Search the listing below for the line containing "Method: promoter motif". From there through the line containing "Targets with a motif", transcribe every line exactly, both ends included.

╭─ Input material

Regulon: MLOC_5372 targets
Species: Hordeum vulgare
Database: PlantRegMap
Method: promoter motif matches that lie in conserved elements or pass the FunTFBS conservation filter

Targets with a functional binding site (FunTFBS) (8):
MLOC_17760, MLOC_34869, MLOC_51300, MLOC_55123, MLOC_55986, MLOC_76498, MLOC_81120, MLOC_81502

Targets with a motif in a conserved element (21):
EPlHVUG00000010064, MLOC_11419, MLOC_1250, MLOC_14084, MLOC_15219, MLOC_15544, MLOC_18151, MLOC_18613, MLOC_3970, MLOC_4404, MLOC_48938, MLOC_4933, MLOC_49966, MLOC_58314, MLOC_59493, MLOC_62155, MLOC_66521, MLOC_66713, MLOC_68517, MLOC_69401, MLOC_73243
AGORA2 Mucispirillum schaedleri ASF457: Glycolysis/gluconeogenesis
Organism: Mucispirillum schaedleri ASF457
18 reactions and 13 genes.
Reactions are grouped by the subsystem they have in other AGORA2 strains.

- Ethanol + Nicotinamide adenine dinucleotide <=> Acetaldehyde + proton + Nicotinamide adenine dinucleotide - reduced in the cytoplasm. alcohol dehydrogenase (ethanol) (EC 1.1.1.1, 1.1.1.71), encoded by N508_RS09045.
- Acetaldehyde + Water + Nicotinamide adenine dinucleotide => Acetate + 2 proton + Nicotinamide adenine dinucleotide - reduced in the cytoplasm. Aldehyde Dehydrogenase (Acetaldehyde, NAD) (EC 1.2.1.3, 1.2.1.5), encoded by N508_RS01700.
- D-Glycerate 2-phosphate <=> Water + Phosphoenolpyruvate in the cytoplasm. Enolase (EC 4.2.1.11), encoded by N508_RS08800.
- ADP + proton + Phosphoenolpyruvate => ATP + Pyruvate in the cytoplasm. Pyruvate Kinase (EC 2.7.1.40), encoded by N508_RS05130.
- ATP + D-glucose => ADP + D-Glucose 6-phosphate + proton in the cytoplasm. Hexokinase (D-Glucose:ATP) (EC 2.7.1.1, 2.7.1.2), encoded by N508_RS03630.
- D-Glucose 6-phosphate <=> beta-D-glucose 6-phosphate in the cytoplasm. alpha-D-Glucose 6-phosphate ketol-isomerase (EC 5.3.1.9), encoded by N508_RS06910.
- beta-D-glucose 6-phosphate <=> D-Fructose 6-phosphate in the cytoplasm. beta-D-Glucose 6-phosphate ketol-isomerase (EC 5.3.1.9), encoded by N508_RS06910.
- ATP + D-Fructose 6-phosphate => ADP + D-Fructose 1,6-bisphosphate + proton in the cytoplasm. Phosphofructokinase (EC 2.7.1.11), encoded by N508_RS09760 or N508_RS07280.
- D-Fructose 1,6-bisphosphate <=> Dihydroxyacetone phosphate + Glyceraldehyde 3-phosphate in the cytoplasm. Fructose-Bisphosphate Aldolase (EC 4.1.2.13), encoded by N508_RS01185.
- Dihydroxyacetone phosphate <=> Glyceraldehyde 3-phosphate in the cytoplasm. Triose-Phosphate Isomerase (EC 5.3.1.1), encoded by N508_RS04145.
- Glyceraldehyde 3-phosphate + Nicotinamide adenine dinucleotide + hydrogenphosphate <=> 3-Phospho-D-glyceroyl phosphate + proton + Nicotinamide adenine dinucleotide - reduced in the cytoplasm. Glyceraldehyde-3-Phosphate Dehydrogenase (EC 1.2.1.12, 1.2.1.59), encoded by N508_RS00820.
- 3-Phospho-D-glycerate + ATP <=> 3-Phospho-D-glyceroyl phosphate + ADP in the cytoplasm. Phosphoglycerate Kinase (EC 2.7.2.3), encoded by N508_RS00815.
- D-Glucose 6-phosphate <=> D-Fructose 6-phosphate in the cytoplasm. Glucose-6-Phosphate Isomerase (EC 5.3.1.9), encoded by N508_RS06910.
- D-Glucose 1-phosphate <=> D-Glucose 6-phosphate in the cytoplasm. Phosphoglucomutase (EC 5.4.2.2, 5.4.2.5, 5.4.2.8), no gene assigned.
- ATP + beta D-glucose => ADP + beta-D-glucose 6-phosphate + proton in the cytoplasm. ATPD-glucose 6-phosphotransferase (EC 2.7.1.1), encoded by N508_RS03630.
- ATP + D-Tagatose 6-phosphate => ADP + proton + D-Tagatose 1,6-biphosphate in the cytoplasm. Phosphofructokinase (EC 2.7.1.11), encoded by N508_RS09760 or N508_RS07280.
- D-Glycerate 2-phosphate <=> 3-Phospho-D-glycerate in the cytoplasm. Phosphoglycerate Mutase (EC 5.4.2.1, 5.4.2.11, 5.4.2.12), encoded by N508_RS06565.
- D-Glyceraldehyde + Water + Nicotinamide adenine dinucleotide <=> D-glycerate + 2 proton + Nicotinamide adenine dinucleotide - reduced in the cytoplasm. D-Glyceraldehyde:NAD+ Oxidoreductase Ec:1.2.1.3, encoded by N508_RS01700.

Genes: N508_RS09045, N508_RS01700, N508_RS08800, N508_RS01185, N508_RS06910, N508_RS00820, N508_RS03630, N508_RS09760, N508_RS07280, N508_RS00815, N508_RS06565, N508_RS05130, N508_RS04145
A KEGG organism pathway
Organism: Choristoneura fumiferana (eastern spruce budworm) (Eukaryotes > Animals > Insects > Lepidoptera)
Only part of this genome's gene assignments is listed here.

[Genes]
  Jafrac1 (141431718): peroxiredoxin 1 [K13279; EC 1.11.1.24]

The pathway described above: Cobalamin transport and metabolism - Choristoneura fumiferana (eastern spruce budworm)
KEGG pathway cfum04980
Class: Organismal Systems > Digestive system
MapMan bin: Protein homeostasis > ubiquitin-proteasome system > membrane-associated protein degradation > ER-associated protein degradation (ERAD) > delivery to proteasome > ubiquitin shuttling factor (RAD23)
Species: Amborella trichopoda
Database: MapMan bin assignment (PLAZA 5.0)
Identifier: 19.2.4.2.4.1
Parent terms: is a Protein homeostasis > ubiquitin-proteasome system > membrane-associated protein degradation > ER-associated protein degradation (ERAD) > delivery to proteasome

Genes assigned to this bin (2):
- ATR0171G001
- ATR0580G066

╰─

-- Response for this exercise --
Method: promoter motif matches that lie in conserved elements or pass the FunTFBS conservation filter

Targets with a functional binding site (FunTFBS) (8):
MLOC_17760, MLOC_34869, MLOC_51300, MLOC_55123, MLOC_55986, MLOC_76498, MLOC_81120, MLOC_81502

Targets with a motif in a conserved element (21):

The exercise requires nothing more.